- Genre: Documentary
- Directed by: Elaine Shepherd
- Country of origin: United Kingdom
- Original language: English

Production
- Executive producer: Chris Wilson
- Producer: Anita Brown

Original release
- Network: Channel 4
- Release: 14 November 2005

= John Peel's Record Box =

2005 British TV programme

John Peel's Record Box is a documentary film made by Elaine Shepherd, released on 14 November 2005 on Channel 4. It was nominated for a Primetime Emmy Award.

== Contents ==
The box contains a small private collection of the British radio DJ John Peel who died in 2004 at the age of 65. Peel's main archive contained more than 100,000 vinyl records and CDs.
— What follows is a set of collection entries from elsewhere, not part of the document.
# Phagosome - Apis florea (little honeybee)
KEGG pathway aflr04145
Organism: Apis florea (little honeybee) (Eukaryotes > Animals > Insects > Hymenoptera)
Class: Cellular Processes > Transport and catabolism

Interactions and regulation (reference wiring, genes placed by orthology)
  Key: -> activation, -| inhibition, => induced expression, =| repressed expression, --- binding, -+- dissociation, ..> indirect effect, -/- lost interaction, ... state change.
  Rab5 --- Pi3K59F
  the complex of Dhc64C group (Dhc64C, btv, sw, Dlic) + Rab7 --- the complex of 100864365 [TUBA] group (100864365 [TUBA], 100864610 [TUBA], 100867005 [TUBA], 100867486 [TUBA], 100868041 [TUBA], 100871971 [TUBA]) + LOC100870583 group (LOC100870583, LOC100870644, LOC100870768, LOC100871011, LOC116414309)
  100864365 [TUBA] group --- LOC100870583 group

Genes
  Pi3K59F (100871103): LOW QUALITY PROTEIN: phosphatidylinositol 3-kinase catalytic subunit type 3 [K00914; EC 2.7.1.137]
  fab1 (100872408): LOW QUALITY PROTEIN: putative 1-phosphatidylinositol 3-phosphate 5-kinase [K00921; EC 2.7.1.150]
  Pi3K92E (100865110): LOW QUALITY PROTEIN: phosphatidylinositol 4,5-bisphosphate 3-kinase catalytic subunit delta isoform [K00922; EC 2.7.1.153]
  100864563: alkaline phosphatase 4 [K01077; EC 3.1.3.1]
  100867611: alkaline phosphatase [K01077; EC 3.1.3.1]
  100870080: alkaline phosphatase-like isoform X3 [K01077; EC 3.1.3.1]
  CtsL1 (100867082): cathepsin L1 [K01365; EC 3.4.22.15]
  cathD (100864550): lysosomal aspartic protease [K01379; EC 3.4.23.5]
  shi (100864222): dynamin isoform X1 [K01528; EC 3.6.5.5]
  VhaSFD (100868836): V-type H+-transporting ATPase subunit H [K02144]
  100870173: V-type proton ATPase catalytic subunit A [K02145; EC 7.1.2.2]
  VhaAC39-1 (100866373): V-type H+-transporting ATPase subunit d [K02146]
  Vha55 (100865864): V-type H+-transporting ATPase subunit B [K02147]
  Vha44 (100867977): V-type H+-transporting ATPase subunit C [K02148]
  Vha36-1 (100868742): V-type H+-transporting ATPase subunit D [K02149]
  Vha26 (100864776): V-type H+-transporting ATPase subunit E [K02150]
  Vha14-1 (100869010): V-type H+-transporting ATPase subunit F [K02151]
  Vha13 (100866994): V-type H+-transporting ATPase subunit G [K02152]
  100870098: V-type H+-transporting ATPase subunit e [K02153]
  Vha16 (100867892): V-type H+-transporting ATPase 16kDa proteolipid subunit [K02155]
  Pi3K21B (100869097): phosphatidylinositol 3-kinase regulatory subunit gamma [K02649]
  LOC100871003 (100871003): V-type H+-transporting ATPase 21kDa proteolipid subunit [K03661]
  100865627: V-type H+-transporting ATPase S1 subunit [K03662]
  DCTN1-p150 (100864000): dynactin subunit 1 isoform X2 [K04648]
  Tsp (100871491): thrombospondin 2/3/4/5 [K04659]
  100866369: actin, clone 403-like [K05692]
  100866921: actin-5C [K05692]
  100872737: actin, muscle [K05692]
  100872857: actin, clone 205 [K05692]
  mys (100865258): LOW QUALITY PROTEIN: integrin beta-PS [K05719]
  Lamp1 (100871482): lysosomal-associated membrane protein 1/2 [K06528]
  100867674: protein transport protein SEC61 subunit gamma and related proteins [K07342]
  100864365: tubulin alpha-1 chain [K07374]
  100864610: tubulin alpha-1 chain-like [K07374]
  100867005: tubulin alpha chain-like [K07374]
  100867486: tubulin alpha chain-like [K07374]
  100868041: tubulin alpha-1C chain isoform X1 [K07374]
  100871971: tubulin alpha-1 chain-like isoform X1 [K07374]
  LOC100870583 (100870583): tubulin beta chain-like [K07375]
  LOC100870644 (100870644): tubulin beta chain-like [K07375]
  LOC100870768 (100870768): tubulin beta chain [K07375]
  LOC100871011 (100871011): tubulin beta [K07375]
  LOC116414309 (116414309): tubulin beta-1 chain [K07375]
  Rab27 (100865254): Ras-related protein Rab-27A [K07885]
  Rab5 (100869671): Ras-related protein Rab-5B [K07888]
  Rab7 (100869721): Ras-related protein Rab-7A [K07897; EC 3.6.5.2]
  100869716: calnexin [K08054]
  Calr (100866527): calreticulin [K08057]
  Vps15 (100870402): LOW QUALITY PROTEIN: phosphoinositide 3-kinase regulatory subunit 4 [K08333; EC 2.7.11.1]
  Atg6 (100870997): beclin [K08334]
  Atg12 (100868478): autophagy protein 12-like isoform X2 [K08336]
  Atg7 (100870787): ubiquitin-like modifier-activating enzyme ATG7 [K08337]
  Atg5 (100867028): autophagy-related protein 5 [K08339]
  Atg8a (100863223): gamma-aminobutyric acid receptor-associated protein [K08341]
  Atg4b (100863998): LOW QUALITY PROTEIN: cysteine protease ATG4D [K08342; EC 3.4.22.-]
  Atg3 (100868174): ubiquitin-like-conjugating enzyme ATG3 [K08343]
  Syx7 (100870696): syntaxin 7 [K08488]
  Syx18 (100865581): syntaxin 18 [K08492]
  Vamp7 (100869122): vesicle-associated membrane protein 7 [K08515]
  LOC105734751 (105734751): vesicle-associated membrane protein 7 [K08515]
  Sec22 (100867461): vesicle transport protein SEC22 [K08517]
  Sec61beta (100866362): protein transport protein SEC61 subunit beta [K09481]
  100863962: cation-dependent mannose-6-phosphate receptor [K10089]
  Dhc64C (100871124): LOW QUALITY PROTEIN: dynein heavy chain, cytoplasmic [K10413]
  btv (100870724): LOW QUALITY PROTEIN: cytoplasmic dynein 2 heavy chain 1 [K10414]
  sw (100867033): cytoplasmic dynein 1 intermediate chain isoform X7 [K10415]
  Dlic (100866001): cytoplasmic dynein 1 light intermediate chain 2 isoform X1 [K10416]
  100869576: cytoplasmic dynein 2 light intermediate chain 1 isoform X1 [K10417]
  100864990: dynein light chain LC8-type [K10418]
  robl (100872472): dynein light chain roadblock-type [K10419]
  Dlc90F (100869486): dynein light chain Tctex-type 1/3 [K10420]
  DCTN2-p50 (100871721): dynactin subunit 2 [K10424]
  100872203: uncharacterized protein LOC100872203 [K10425]
  DCTN4-p62 (100871679): dynactin subunit 4 [K10426]
  100870105: dynactin subunit 5 [K10427]
  DCTN6-p27 (100868964): dynactin subunit 6 [K10428]
  100870690: microtubule-associated protein 1 light chain [K10435]
  Sec61alpha (100872646): protein transport protein SEC61 subunit alpha [K10956]
  superdeath (100869502): LOW QUALITY PROTEIN: aminopeptidase N-like [K11140; EC 3.4.11.2]
  100871494: LOW QUALITY PROTEIN: aminopeptidase N-like [K11140; EC 3.4.11.2]
  Hrs (100871979): hepatocyte growth factor-regulated tyrosine kinase substrate [K12182]
  Nos (100869691): nitric oxide synthase, salivary gland [K13240; EC 1.14.13.39]
  dsb (100870645): scavenger receptor class B, member 1 [K13885]
  100868408: LOW QUALITY PROTEIN: lysozyme-like [K13915; EC 3.2.1.17]
  100868528: lysozyme c-1-like [K13915; EC 3.2.1.17]
  Arp1 (100864847): beta-centractin [K16575]
  Arp10 (100868077): actin-related protein 10 isoform X1 [K16576]
  100866510: LOW QUALITY PROTEIN: autophagy-related protein 16 [K17890]
  Rubicon (100869703): run domain Beclin-1 interacting and cysteine-rich containing protein [K19330]
  Rabex-5 (100872488): Rab5 GDP/GTP exchange factor [K20131]
  LOC100870407 (100870407): oxysterol-binding protein-related protein 1/2 [K20174]
  Vps11 (100869151): vacuolar protein sorting-associated protein 11 [K20179]
  Vps16A (100872753): vacuolar protein sorting-associated protein 16 [K20180]
  dor (100864444): vacuolar protein sorting-associated protein 18 [K20181]
  car (100868405): vacuolar protein sorting-associated protein 33A [K20182]
  Vps39 (100869932): Vam6/Vps39-like protein vacuolar protein sorting-associated protein 39 [K20183]
  lt (100863412): vacuolar protein sorting-associated protein 41 [K20184]
  Mon1 (100869358): vacuolar fusion protein MON1 [K20195]
  Uvrag (100868026): UV radiation resistance-associated gene protein [K21249]
  Ccz1 (100871457): vacuolar fusion protein CCZ1, animal type [K27045]
  Gapvd1 (100866049): GTPase-activating protein and VPS9 domain-containing protein 1 [K27566]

This smaller collection is 142 singles, some of them doublettes, stored in a wooden box representing some of his favourites. According to the documentary, there are no singles by Peel's favourite group, The Fall, because he kept them on a separate shelf.

The film features interviews with John's wife Sheila Ravenscroft, radio DJs and artists including Mary Anne Hobbs, Sir Elton John, Ronnie Wood, Roger Daltrey, Feargal Sharkey, Jack White, Michael Palin and Miki Berenyi.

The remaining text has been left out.